SUPPLIED RECORDS below:

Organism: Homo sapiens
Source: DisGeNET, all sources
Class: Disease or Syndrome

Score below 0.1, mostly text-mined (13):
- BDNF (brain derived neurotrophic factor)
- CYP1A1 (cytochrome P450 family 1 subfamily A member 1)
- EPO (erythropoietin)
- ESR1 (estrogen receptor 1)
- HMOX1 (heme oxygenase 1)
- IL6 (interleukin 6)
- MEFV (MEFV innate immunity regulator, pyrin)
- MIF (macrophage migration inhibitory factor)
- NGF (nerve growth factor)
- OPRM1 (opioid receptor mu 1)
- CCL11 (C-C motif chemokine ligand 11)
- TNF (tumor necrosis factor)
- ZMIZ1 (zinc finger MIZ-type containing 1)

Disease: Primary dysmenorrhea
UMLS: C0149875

End of SUPPLIED RECORDS.

_YOUR TASK_
Set down only the lines from the line with "- TNF (tumor necrosis factor)" through the last line of the data above, keeping both the first and the last.

_RESPONSE_
- TNF (tumor necrosis factor)
- ZMIZ1 (zinc finger MIZ-type containing 1)

Disease: Primary dysmenorrhea
UMLS: C0149875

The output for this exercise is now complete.